Find the mean absolute deviation of the following dataset: 8.4, 9.4, 14.2, 5.6, 8.3, 9.0, 10.2. Round the answer to the nearest tenth.
Responses
11.8
7.0
9.3
1.7
To find the mean absolute deviation (MAD) of a dataset, follow these steps:
1. Find the mean (average) of the dataset.
- Add up all the numbers in the dataset: 8.4 + 9.4 + 14.2 + 5.6 + 8.3 + 9.0 + 10.2 = 65.1
- Divide the sum by the number of elements in the dataset: 65.1 / 7 = 9.3
2. Calculate the absolute deviation of each number from the mean.
- Subtract the mean from each number in the dataset, and take the absolute value.
- |8.4 - 9.3| = 0.9
- |9.4 - 9.3| = 0.1
- |14.2 - 9.3| = 4.9
- |5.6 - 9.3| = 3.7
- |8.3 - 9.3| = 1.0
- |9.0 - 9.3| = 0.3
- |10.2 - 9.3| = 0.9
3. Find the mean of the absolute deviations.
- Add up all the absolute deviations: 0.9 + 0.1 + 4.9 + 3.7 + 1.0 + 0.3 + 0.9 = 11.8
- Divide the sum by the number of elements in the dataset: 11.8 / 7 = 1.7
Therefore, the mean absolute deviation of the given dataset is 1.7 (rounded to the nearest tenth).
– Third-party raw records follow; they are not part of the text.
One subsystem of AGORA2 Acinetobacter calcoaceticus NIPH 13, a genome-scale metabolic model of Acinetobacter calcoaceticus NIPH 13, version 2.01: 39 reactions and 32 genes.

1. dTDP-4-amino-4,6-dideoxy-D-glucose ammonia-lyase(dTDP-3-oxo-4,6-dideoxy-D-glucose-forming)
   dTDP-4-amino-4,6-dideoxy-D-galactose <=> dTDP-3-oxo-4,6-dideoxy-D-glucose + Ammonium  (cytosol)
   Genes: F997_RS16945

2. R07384
   CMP + 2 H+ + Plasmenylethanolamine <=> 1-Alkenyl-2-acylglycerol + CDP-ethanolamine(1-)  (cytosol)
   Genes: mraY [WP_003653822.1] or F997_RS02600
   MetaNetX MNXR17268

3. Ethanolamine ammonia-lyase, EC 4.3.1.7
   Ethanolamine => Acetaldehyde + Ammonium  (cytosol)
   Genes: F997_RS15465 or F997_RS15470 or (F997_RS17115 or WP_004643578.1)
   Rhea 15316; KEGG R00749; MetaNetX MNXR97968

4. Ethanolamine phosphorylase, EC 4.99.1.-
   Ethanolamine + phosphate => (2-Aminoethyl)phosphonate + Hydrogen peroxide  (cytosol)
   Genes: F997_RS01465
   MetaNetX MNXR15609

5. glucosamine-1-phosphate N-acetyltransferase, EC 2.3.1.157
   Acetyl-CoA + D-Glucosamine 1-phosphate => N-Acetyl-D-glucosamine 1-phosphate + CoA + H+  (cytosol)
   Genes: 1217654.3.721_5_4.peg
   MetaNetX MNXR2417

6. glutamine synthetase (uaaAgld), EC 6.3.1.2
   ATP + Ammonium + Undecaprenyl-diphospho-N-acetylmuramoyl-(N-acetylglucosamine)-L-alanyl-D-glutamyl-L-lysyl-D-alanyl-D-alanine => ADP + H+ + phosphate + Undecaprenyl-diphospho-N-acetylmuramoyl-(N-acetylglucosamine)-L-alanyl-D-glutaminyl-L-lysyl-D-alanyl-D-alanine  (cytosol)
   Genes: F997_RS16840
   MetaNetX MNXR83019

7. 3-hydroxybutyryl-CoA dehydrogenase, EC 1.1.1.157
   3-hydroxyadipyl-CoA + NAD+ => 2 H+ + NADH + 3-Oxoadipyl-CoA  (cytosol)

8. Hexadecanoyl(palmitoyl)-glycerol-3-phosphate O-acyltransferase
   Glycerol 3-phosphate + fa6coa,Iso-C16:0 CoA Isohexadecanoyl-CoA <=> 1-hexadecanoyl-sn-glycerol 3-phosphate + CoA  (cytosol)
   Genes: F997_RS02040
   MetaNetX MNXR80496

9. phosphoglucosamine mutase, EC 5.4.2.10
   D-Glucosamine 1-phosphate <=> D-Glucosamine 6-phosphate  (cytosol)
   Genes: 1217654.3.643_3.peg
   MetaNetX MNXR4183

10. Polyglycerol-phosphate alpha-glucosyltransferase
   Prenol-45n teichoic acid + 45 UDPglucose <=> 45 H+ + Prenol-45n teichoic acid-glucose substituted + 45 UDP  (cytosol)
   Genes: F997_RS18490 or F997_RS07720
   MetaNetX MNXR80491

11. Stearoyl-glycerol-3-phosphate O-acyltransferase
   Glycerol 3-phosphate + Stearoyl-CoA (n-C18:0CoA) => 1-octadecanoyl-sn-glycerol 3-phosphate + CoA  (cytosol)
   Genes: F997_RS02040
   MetaNetX MNXR92341

12. Tetradecanoyl-CoA(myristoyl)-glycerol-3-phosphate O-acyltransferase
   Glycerol 3-phosphate + Tetradecanoyl-CoA (n-C14:0CoA) <=> 1-tetradecanoyl-sn-glycerol 3-phosphate + CoA  (cytosol)
   Genes: F997_RS02040
   MetaNetX MNXR28660

13. DTDP-4-Dehydrorhamnose 3, 5-Epimerase, EC 5.1.3.13
   dTDP-4-dehydro-6-deoxy-alpha-D-glucose(2-) => dTDP-4-dehydro-6-deoxy-L-mannose(2-)  (cytosol)
   MetaNetX MNXR74752

14. Myristoyl-lipoteichoic acid synthesis n=24 linked glucose substituted
   Myristoyllipoteichoic acid (n=24), linked, unsubstituted + 24 UDPglucose <=> 24 H+ + Myristoyllipoteichoic acid (n=24), linked, glucose substituted + 24 UDP  (cytosol)
   Genes: F997_RS18490 or F997_RS07720
   MetaNetX MNXR80535

15. Palmitoyl-lipoteichoic acid synthesis n=24 linked glucose substituted
   Palmitoyllipoteichoic acid (n=24), linked, unsubstituted + 24 UDPglucose <=> 24 H+ + Palmitoyllipoteichoic acid (n=24), linked, glucose substituted + 24 UDP  (cytosol)
   Genes: F997_RS07720 or F997_RS18490
   MetaNetX MNXR80534

16. Stearoyl-lipoteichoic acsd synthesis n=24 linked glucose substituted
   Stearoyllipoteichoic acid (n=24), linked, unsubstituted + 24 UDPglucose <=> 24 H+ + Stearoyllipoteichoic acid (n=24), linked, glucose substituted + 24 UDP  (cytosol)
   Genes: F997_RS07720 or F997_RS18490
   MetaNetX MNXR80536

17. Anteisopentadecanoyl-lipoteichoic acid synthesis n=24 linked glucose substituted
   Anteisopentadecanoyllipoteichoic acid (n=24), linked, unsubstituted + 24 UDPglucose <=> Anteisopentadecanoyllipoteichoic acid (n=24), linked, glucose substituted + 24 H+ + 24 UDP  (cytosol)
   Genes: F997_RS18490 or F997_RS07720
   MetaNetX MNXR80541

18. Anteisoheptadecanoyl-lipoteichoic acid synthesis n=24 linked glucose substituted
   Anteisoheptadecanoyllipoteichoic acid (n=24), linked, unsubstituted + 24 UDPglucose <=> Anteisoheptadecanoyllipoteichoic acid (n=24), linked, glucose substituted + 24 H+ + 24 UDP  (cytosol)
   Genes: F997_RS18490 or F997_RS07720
   MetaNetX MNXR80538

19. Isotetradecanoyl-lipoteichoic acid synthesis n=24 linked glucose substituted
   Isotetradecanoyllipoteichoic acid (n=24), linked, unsubstituted + 24 UDPglucose <=> 24 H+ + Isotetradecanoyllipoteichoic acid (n=24), linked, glucose substituted + 24 UDP  (cytosol)
   Genes: F997_RS07720 or F997_RS18490
   MetaNetX MNXR80539

20. Isopentadecanoyl-lipoteichoic acid synthesis n=24 linked glucose substituted
   Isopentadecanoyllipoteichoic acid (n=24), linked, unsubstituted + 24 UDPglucose <=> 24 H+ + Isopentadecanoyllipoteichoic acid (n=24), linked, glucose substituted + 24 UDP  (cytosol)
   Genes: F997_RS07720 or F997_RS18490
   MetaNetX MNXR80540

21. Isohexadecanoyl-lipoteichoic acid synthesis n=24 linked glucose substituted
   Isohexadecanoyllipoteichoic acid (n=24), linked, unsubstituted + 24 UDPglucose <=> 24 H+ + Isohexadecanoyllipoteichoic acid (n=24), linked, glucose substituted + 24 UDP  (cytosol)
   Genes: F997_RS18490 or F997_RS07720
   MetaNetX MNXR80542

22. Isoheptadecanoyl-lipoteichoic acid synthesis n=24 linked glucose substituted
   Isoheptadecanoyllipoteichoic acid (n=24), linked, unsubstituted + 24 UDPglucose <=> 24 H+ + Isoheptadecanoyllipoteichoic acid (n=24), linked, glucose substituted + 24 UDP  (cytosol)
   Genes: F997_RS18490 or F997_RS07720
   MetaNetX MNXR80537

23. teichuronic acid n=45 unlinked GalNAc-GlcA repeated
   45 UDP-N-acetyl-D-galactosamine(2-) + 45 UDP-D-glucuronate <=> 45 H+ + teichuronic acid (GlcA + GalNac, 45 repeating unit) + 45 UDP + 45 UMP  (cytosol)
   Genes: F997_RS04510 and unknown genes
   MetaNetX MNXR67395

24. UDP-N-acetylenolpyruvoylglucosamine reductase, EC 1.1.1.158
   H+ + NADPH + UDP-N-acetyl-3-O-(1-carboxyvinyl)-D-glucosamine => NADP+ + UDP-N-acetylmuramate  (cytosol)
   Genes: WP_004643177.1 or F997_RS15145
   MetaNetX MNXR55988

25. UDP-N-acetylmuramoyl-L-alanine synthetase, EC 6.3.2.8
   L-alanine + ATP + UDP-N-acetylmuramate => ADP + H+ + phosphate + UDP-N-acetylmuramoyl-L-alanine  (cytosol)
   Genes: F997_RS03370 or WP_004641556.1
   MetaNetX MNXR55986

26. UDP-N-acetylmuramoyl-L-alanyl-D-glutamate synthetase, EC 6.3.2.9
   ATP + D-Glutamate + UDP-N-acetylmuramoyl-L-alanine => ADP + H+ + phosphate + UDP-N-acetylmuramoyl-L-alanyl-D-glutamate  (cytosol)
   Genes: F997_RS05415
   MetaNetX MNXR5205

27. UDP-N-acetylmuramoyl-L-alanyl-D-glutamate:L-lysine ligase
   ATP + L-lysine + UDP-N-acetylmuramoyl-L-alanyl-D-glutamate <=> ADP + H+ + phosphate + UDP-N-acetylmuramoyl-L-alanyl-alpha-D-glutamyl-L-lysine  (cytosol)
   Genes: WP_004641842.1 or F997_RS09215

28. UDP-N-acetylmuramoyl-L-alanyl-D-glutamyl-meso-2,6-diaminopimelate synthetase, EC 6.3.2.13
   meso-2,6-Diaminoheptanedioate + ATP + UDP-N-acetylmuramoyl-L-alanyl-D-glutamate => ADP + H+ + phosphate + UDP-N-acetylmuramoyl-L-alanyl-D-gamma-glutamyl-meso-2,6-diaminopimelate  (cytosol)
   Genes: F997_RS02610
   MetaNetX MNXR5186

29. UDP-N-acetylmuramoyl-L-alanyl-D-glutamyl-meso-2,6-diaminopimeloyl-D-alanyl-D-alanine synthetase, EC 6.3.2.15
   D-Alanyl-D-alanine + ATP + UDP-N-acetylmuramoyl-L-alanyl-D-gamma-glutamyl-meso-2,6-diaminopimelate => ADP + H+ + phosphate + UDP-N-acetylmuramoyl-L-alanyl-D-glutamyl-meso-2,6-diaminopimeloyl-D-alanyl-D-alanine  (cytosol)
   MetaNetX MNXR5251

30. phospho-N-acetylmuramoyl-pentapeptide-transferase (meso-2,6-diaminopimelate), EC 2.7.8.13
   Undecaprenyl phosphate + UDP-N-acetylmuramoyl-L-alanyl-D-glutamyl-meso-2,6-diaminopimeloyl-D-alanyl-D-alanine => Undecaprenyl-diphospho-N-acetylmuramoyl-L-alanyl-D-glutamyl-meso-2,6-diaminopimeloyl-D-alanyl-D-alanine + UMP  (cytosol)
   Genes: F997_RS02600 or mraY [WP_003653822.1]
   MetaNetX MNXR4101

31. UDP-N-acetylglucosamine-N-acetylmuramyl-(pentapeptide)pyrophosphoryl-undecaprenol N-acetylglucosamine transferase, EC 2.4.1.227
   UDP-N-acetyl-alpha-D-glucosamine(2-) + Undecaprenyl-diphospho-N-acetylmuramoyl-L-alanyl-D-glutamyl-meso-2,6-diaminopimeloyl-D-alanyl-D-alanine => H+ + Undecaprenyl-diphospho-N-acetylmuramoyl-(N-acetylglucosamine)-L-ala-D-glu-meso-2,6-diaminopimeloyl-D-ala-D-ala + UDP  (cytosol)
   Genes: WP_004639986.1 or F997_RS03375
   MetaNetX MNXR55985

32. glutamine synthetase (uaagmda), EC 6.3.1.2
   ATP + Ammonium + Undecaprenyl-diphospho-N-acetylmuramoyl-(N-acetylglucosamine)-L-ala-D-glu-meso-2,6-diaminopimeloyl-D-ala-D-ala => ADP + H+ + phosphate + Undecaprenyl-diphospho-N-acetylmuramoyl-(N-acetylglucosamine)-L-alanyl-D-glutaminyl-meso-2,6-diaminopimeloyl-D-alanyl-D-alanine  (cytosol)
   Genes: F997_RS16840
   MetaNetX MNXR83021

33. Peptidoglycan subunit synthesis
   Peptidoglycan polymer (n-1 subunits) + H+ + Undecaprenyl-diphospho-N-acetylmuramoyl-(N-acetylglucosamine)-L-ala-D-glu-meso-2,6-diaminopimeloyl-D-ala-D-ala => Peptidoglycan polymer (n subunits) + CO2 + Undecaprenyl diphosphate  (cytosol)
   Genes: F997_RS02585 or F997_RS16510
   MetaNetX MNXR67415

34. undecaprenyl-diphosphatase, EC 3.6.1.27
   H2O + Undecaprenyl diphosphate => H+ + phosphate + Undecaprenyl phosphate  (cytosol)
   Genes: F997_RS01255 or WP_004640274.1 or WP_003655352.1
   MetaNetX MNXR55989

35. phospho-N-acetylmuramoyl-pentapeptide-transferase (gamma-glutamate), EC 2.7.8.13
   UDP-N-acetylmuramoyl-L-alanyl-gamma-D-glutamyl-L-lysyl-D-alanyl-D-alanine + Undecaprenyl phosphate => Undecaprenyl-diphospho-N-acetylmuramoyl-L-alanyl-gamma-D-glutamyl-L-lysyl-D-alanyl-D-alanine + UMP  (cytosol)
   Genes: mraY [WP_003653822.1] or F997_RS02600
   MetaNetX MNXR55822

36. UDP-N-acetylglucosamine-N-acetylmuramyl-(pentapeptide)pyrophosphoryl-undecaprenol N-acetylglucosamine transferase, EC 2.4.1.227
   Undecaprenyl-diphospho-N-acetylmuramoyl-L-alanyl-gamma-D-glutamyl-L-lysyl-D-alanyl-D-alanine + UDP-N-acetyl-alpha-D-glucosamine(2-) => H+ + Undecaprenyl-diphospho-N-acetylmuramoyl-(N-acetylglucosamine)-L-alanyl-gamma-D-glutamyl-L-lysyl-D-alanyl-D-alanine + UDP  (cytosol)
   Genes: F997_RS03375 or WP_004639986.1
   MetaNetX MNXR55984

37. glutamine synthetase (uaaGgla), EC 6.3.1.2
   ATP + Ammonium + Undecaprenyl-diphospho-N-acetylmuramoyl-(N-acetylglucosamine)-L-alanyl-gamma-D-glutamyl-L-lysyl-D-alanyl-D-alanine => ADP + H+ + phosphate + Undecaprenyl-diphospho-N-acetylmuramoyl-(N-acetylglucosamine)-L-alanyl-D-isoglutaminyl-L-lysyl-D-alanyl-D-alanine  (cytosol)
   Genes: F997_RS16840
   MetaNetX MNXR83020

38. Undecaprenyl diphosphate synthase, EC 2.5.1.31
   Farnesyl diphosphate + 8 Isopentenyl diphosphate => 8 Diphosphate + Undecaprenyl diphosphate  (cytosol)
   Genes: F997_RS14800
   MetaNetX MNXR55990

39. URFGTT, EC 2.1.1.-
   2-Octaprenyl-6-methoxy-1,4-benzoquinone + S-Adenosyl-L-methionine => 2-Octaprenyl-3-methyl-6-methoxy-1,4-benzoquinone + S-Adenosyl-L-homocysteine + H+  (cytosol)
   Genes: 1217654.3.1164_13.peg
   MetaNetX MNXR56039

Subsystem: Cell wall biosynthesis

Select response 1.7.
To find the mean absolute deviation (MAD) of a dataset, you need to follow these steps:
Step 1: Calculate the mean (average) of the dataset.
To find the mean, add up all the numbers in the dataset and divide the sum by the total number of values. In this case, the dataset is: 8.4, 9.4, 14.2, 5.6, 8.3, 9.0, and 10.2.
Mean = (8.4 + 9.4 + 14.2 + 5.6 + 8.3 + 9.0 + 10.2) / 7
Mean = 64.1 / 7
Mean = 9.1571 (rounded to 4 decimal places)
Step 2: Calculate the absolute deviation for each value.
To find the absolute deviation for each value, subtract the mean from each value and take the absolute value of the result. In this case, subtract 9.1571 from each of the values:
|8.4 - 9.1571| = 0.7571
|9.4 - 9.1571| = 0.2429
|14.2 - 9.1571| = 5.0429
|5.6 - 9.1571| = 3.5571
|8.3 - 9.1571| = 0.8571
|9.0 - 9.1571| = 0.1571
|10.2 - 9.1571| = 1.0429
Step 3: Calculate the mean of the absolute deviations.
To find the mean of the absolute deviations, add up all the absolute deviations and divide the sum by the total number of values:
(0.7571 + 0.2429 + 5.0429 + 3.5571 + 0.8571 + 0.1571 + 1.0429) / 7
= 11.7 / 7
= 9.3 (rounded to the nearest tenth)
Therefore, the mean absolute deviation of the given dataset is 9.3.